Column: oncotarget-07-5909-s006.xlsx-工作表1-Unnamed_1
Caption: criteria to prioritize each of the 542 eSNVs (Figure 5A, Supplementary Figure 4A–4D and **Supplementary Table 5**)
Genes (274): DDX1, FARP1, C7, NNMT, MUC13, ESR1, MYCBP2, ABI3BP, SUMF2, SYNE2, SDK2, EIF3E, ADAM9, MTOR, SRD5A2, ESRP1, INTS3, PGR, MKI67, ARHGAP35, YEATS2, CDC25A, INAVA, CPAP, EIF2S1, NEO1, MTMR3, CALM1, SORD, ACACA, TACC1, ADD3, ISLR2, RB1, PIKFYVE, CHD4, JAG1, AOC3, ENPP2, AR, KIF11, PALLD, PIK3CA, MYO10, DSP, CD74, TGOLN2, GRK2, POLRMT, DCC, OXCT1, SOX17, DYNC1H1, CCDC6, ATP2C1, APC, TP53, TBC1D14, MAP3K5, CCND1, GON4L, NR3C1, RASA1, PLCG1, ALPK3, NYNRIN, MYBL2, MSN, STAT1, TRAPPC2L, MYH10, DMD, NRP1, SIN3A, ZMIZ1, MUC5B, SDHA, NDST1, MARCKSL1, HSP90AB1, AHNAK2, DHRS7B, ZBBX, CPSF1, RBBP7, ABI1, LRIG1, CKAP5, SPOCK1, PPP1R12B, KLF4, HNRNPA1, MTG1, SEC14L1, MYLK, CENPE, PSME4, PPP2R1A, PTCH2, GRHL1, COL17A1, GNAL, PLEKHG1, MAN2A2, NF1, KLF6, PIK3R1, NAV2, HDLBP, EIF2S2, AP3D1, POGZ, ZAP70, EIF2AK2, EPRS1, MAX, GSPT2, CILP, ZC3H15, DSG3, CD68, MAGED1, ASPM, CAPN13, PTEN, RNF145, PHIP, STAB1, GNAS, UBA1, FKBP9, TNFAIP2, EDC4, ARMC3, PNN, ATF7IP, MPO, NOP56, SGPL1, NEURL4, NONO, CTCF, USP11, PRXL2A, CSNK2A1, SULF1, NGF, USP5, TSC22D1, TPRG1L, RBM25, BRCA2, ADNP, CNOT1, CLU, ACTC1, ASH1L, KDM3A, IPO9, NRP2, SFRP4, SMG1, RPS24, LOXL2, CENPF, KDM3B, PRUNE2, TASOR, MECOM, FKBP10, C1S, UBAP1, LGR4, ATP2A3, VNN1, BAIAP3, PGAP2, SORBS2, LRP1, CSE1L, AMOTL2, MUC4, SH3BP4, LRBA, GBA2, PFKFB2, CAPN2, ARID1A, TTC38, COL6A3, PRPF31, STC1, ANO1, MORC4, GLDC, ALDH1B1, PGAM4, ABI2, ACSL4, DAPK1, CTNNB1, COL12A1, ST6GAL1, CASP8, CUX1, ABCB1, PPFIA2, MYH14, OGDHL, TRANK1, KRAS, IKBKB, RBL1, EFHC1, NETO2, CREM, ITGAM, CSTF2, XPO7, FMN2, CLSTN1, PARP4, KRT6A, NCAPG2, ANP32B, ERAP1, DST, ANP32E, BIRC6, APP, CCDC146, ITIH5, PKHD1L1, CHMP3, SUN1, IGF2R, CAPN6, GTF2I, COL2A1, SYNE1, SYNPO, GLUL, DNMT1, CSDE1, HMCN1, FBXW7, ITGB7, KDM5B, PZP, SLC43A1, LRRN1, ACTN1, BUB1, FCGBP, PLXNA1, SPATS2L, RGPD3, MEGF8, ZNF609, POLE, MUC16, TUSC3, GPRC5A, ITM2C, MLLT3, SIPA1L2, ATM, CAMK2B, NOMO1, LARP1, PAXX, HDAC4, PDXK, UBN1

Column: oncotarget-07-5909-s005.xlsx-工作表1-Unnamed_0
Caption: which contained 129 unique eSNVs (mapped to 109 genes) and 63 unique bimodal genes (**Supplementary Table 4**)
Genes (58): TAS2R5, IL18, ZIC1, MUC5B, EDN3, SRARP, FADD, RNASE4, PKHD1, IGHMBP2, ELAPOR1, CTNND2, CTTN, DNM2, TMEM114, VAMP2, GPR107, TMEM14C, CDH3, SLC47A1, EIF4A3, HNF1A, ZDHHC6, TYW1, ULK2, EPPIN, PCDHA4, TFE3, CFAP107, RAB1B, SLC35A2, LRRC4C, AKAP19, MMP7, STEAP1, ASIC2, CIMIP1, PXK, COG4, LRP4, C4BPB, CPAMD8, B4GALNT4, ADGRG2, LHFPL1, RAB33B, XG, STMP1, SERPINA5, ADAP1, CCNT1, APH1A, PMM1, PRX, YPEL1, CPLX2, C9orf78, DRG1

--

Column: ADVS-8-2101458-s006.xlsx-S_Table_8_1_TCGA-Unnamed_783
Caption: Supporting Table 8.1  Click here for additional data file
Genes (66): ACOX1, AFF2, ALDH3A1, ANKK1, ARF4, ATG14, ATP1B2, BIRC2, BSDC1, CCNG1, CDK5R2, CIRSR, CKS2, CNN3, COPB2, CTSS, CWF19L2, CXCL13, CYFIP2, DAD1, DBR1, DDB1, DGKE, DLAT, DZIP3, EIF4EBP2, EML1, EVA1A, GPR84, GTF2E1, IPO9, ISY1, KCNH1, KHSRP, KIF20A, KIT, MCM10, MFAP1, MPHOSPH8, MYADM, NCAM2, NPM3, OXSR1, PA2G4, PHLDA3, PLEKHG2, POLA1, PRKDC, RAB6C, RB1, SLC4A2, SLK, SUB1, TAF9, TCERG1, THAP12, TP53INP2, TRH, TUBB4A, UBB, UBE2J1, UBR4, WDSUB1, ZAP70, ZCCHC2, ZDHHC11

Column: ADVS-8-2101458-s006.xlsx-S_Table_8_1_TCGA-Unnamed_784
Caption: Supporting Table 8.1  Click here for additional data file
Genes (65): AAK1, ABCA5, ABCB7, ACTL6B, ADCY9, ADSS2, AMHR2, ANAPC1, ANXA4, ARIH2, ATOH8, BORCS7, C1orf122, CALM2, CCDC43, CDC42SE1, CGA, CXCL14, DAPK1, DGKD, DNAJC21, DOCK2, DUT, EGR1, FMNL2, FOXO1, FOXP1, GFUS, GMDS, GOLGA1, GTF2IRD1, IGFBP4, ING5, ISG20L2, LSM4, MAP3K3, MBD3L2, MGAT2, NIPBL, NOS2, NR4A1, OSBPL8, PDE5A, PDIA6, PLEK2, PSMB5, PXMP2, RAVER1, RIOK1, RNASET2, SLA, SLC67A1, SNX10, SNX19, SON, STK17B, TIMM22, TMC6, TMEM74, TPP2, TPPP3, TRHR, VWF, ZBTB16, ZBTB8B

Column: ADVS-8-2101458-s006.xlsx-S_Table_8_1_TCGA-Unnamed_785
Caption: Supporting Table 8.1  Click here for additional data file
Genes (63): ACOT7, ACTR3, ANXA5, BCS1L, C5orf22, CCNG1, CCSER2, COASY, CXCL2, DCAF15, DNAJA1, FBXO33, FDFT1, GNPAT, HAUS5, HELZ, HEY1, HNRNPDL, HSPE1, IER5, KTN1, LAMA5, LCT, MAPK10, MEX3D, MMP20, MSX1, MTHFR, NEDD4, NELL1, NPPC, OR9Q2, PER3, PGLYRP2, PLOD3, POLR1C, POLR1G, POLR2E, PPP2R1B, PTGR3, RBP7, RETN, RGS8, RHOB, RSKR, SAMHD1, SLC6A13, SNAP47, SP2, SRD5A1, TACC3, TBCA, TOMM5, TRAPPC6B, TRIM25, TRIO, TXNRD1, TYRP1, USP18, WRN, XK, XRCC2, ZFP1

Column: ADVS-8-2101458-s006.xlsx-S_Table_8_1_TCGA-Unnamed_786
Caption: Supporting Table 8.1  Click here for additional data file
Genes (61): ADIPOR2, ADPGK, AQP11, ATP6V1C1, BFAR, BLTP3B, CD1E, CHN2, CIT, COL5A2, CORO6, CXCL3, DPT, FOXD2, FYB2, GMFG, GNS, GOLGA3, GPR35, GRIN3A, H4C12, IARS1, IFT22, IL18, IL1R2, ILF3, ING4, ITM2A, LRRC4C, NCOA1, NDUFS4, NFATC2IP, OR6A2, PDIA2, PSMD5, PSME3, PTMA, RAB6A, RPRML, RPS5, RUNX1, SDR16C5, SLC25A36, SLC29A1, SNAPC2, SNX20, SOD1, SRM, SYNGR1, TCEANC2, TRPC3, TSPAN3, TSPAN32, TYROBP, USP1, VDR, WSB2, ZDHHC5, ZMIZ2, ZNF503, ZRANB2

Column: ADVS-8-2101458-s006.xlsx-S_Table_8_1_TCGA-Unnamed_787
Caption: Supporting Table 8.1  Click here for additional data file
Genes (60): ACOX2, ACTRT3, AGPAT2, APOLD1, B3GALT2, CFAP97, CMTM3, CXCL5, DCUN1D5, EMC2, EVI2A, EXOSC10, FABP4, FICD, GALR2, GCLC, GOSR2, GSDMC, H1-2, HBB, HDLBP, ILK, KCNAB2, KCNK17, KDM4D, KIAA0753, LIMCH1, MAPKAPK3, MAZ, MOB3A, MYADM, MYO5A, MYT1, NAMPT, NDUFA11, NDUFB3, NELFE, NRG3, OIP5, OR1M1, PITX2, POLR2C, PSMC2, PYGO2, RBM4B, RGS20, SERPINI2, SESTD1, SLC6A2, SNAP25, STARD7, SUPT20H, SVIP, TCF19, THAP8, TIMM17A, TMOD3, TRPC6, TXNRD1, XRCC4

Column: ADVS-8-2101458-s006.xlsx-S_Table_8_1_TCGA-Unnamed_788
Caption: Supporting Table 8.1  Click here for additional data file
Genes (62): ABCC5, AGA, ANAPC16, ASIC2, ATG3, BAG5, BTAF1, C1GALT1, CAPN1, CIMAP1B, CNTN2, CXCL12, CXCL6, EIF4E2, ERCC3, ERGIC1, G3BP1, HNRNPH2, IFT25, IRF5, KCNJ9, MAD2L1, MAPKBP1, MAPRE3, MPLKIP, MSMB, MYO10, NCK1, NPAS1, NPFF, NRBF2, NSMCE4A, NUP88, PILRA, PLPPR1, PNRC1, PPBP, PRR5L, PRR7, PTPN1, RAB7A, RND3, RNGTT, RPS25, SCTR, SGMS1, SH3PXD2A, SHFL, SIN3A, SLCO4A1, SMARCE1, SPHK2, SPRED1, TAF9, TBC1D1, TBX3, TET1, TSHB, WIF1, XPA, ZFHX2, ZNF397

- [What you will do] Look in the material above for the line with "Column: oncotarget-07-5909-s006.xlsx-工作表1-Unnamed_1" and the line with "Caption: criteria to", and transcribe exactly those lines and all lines between them, nothing more.

- [Solved problem]
Column: oncotarget-07-5909-s006.xlsx-工作表1-Unnamed_1
Caption: criteria to prioritize each of the 542 eSNVs (Figure 5A, Supplementary Figure 4A–4D and **Supplementary Table 5**)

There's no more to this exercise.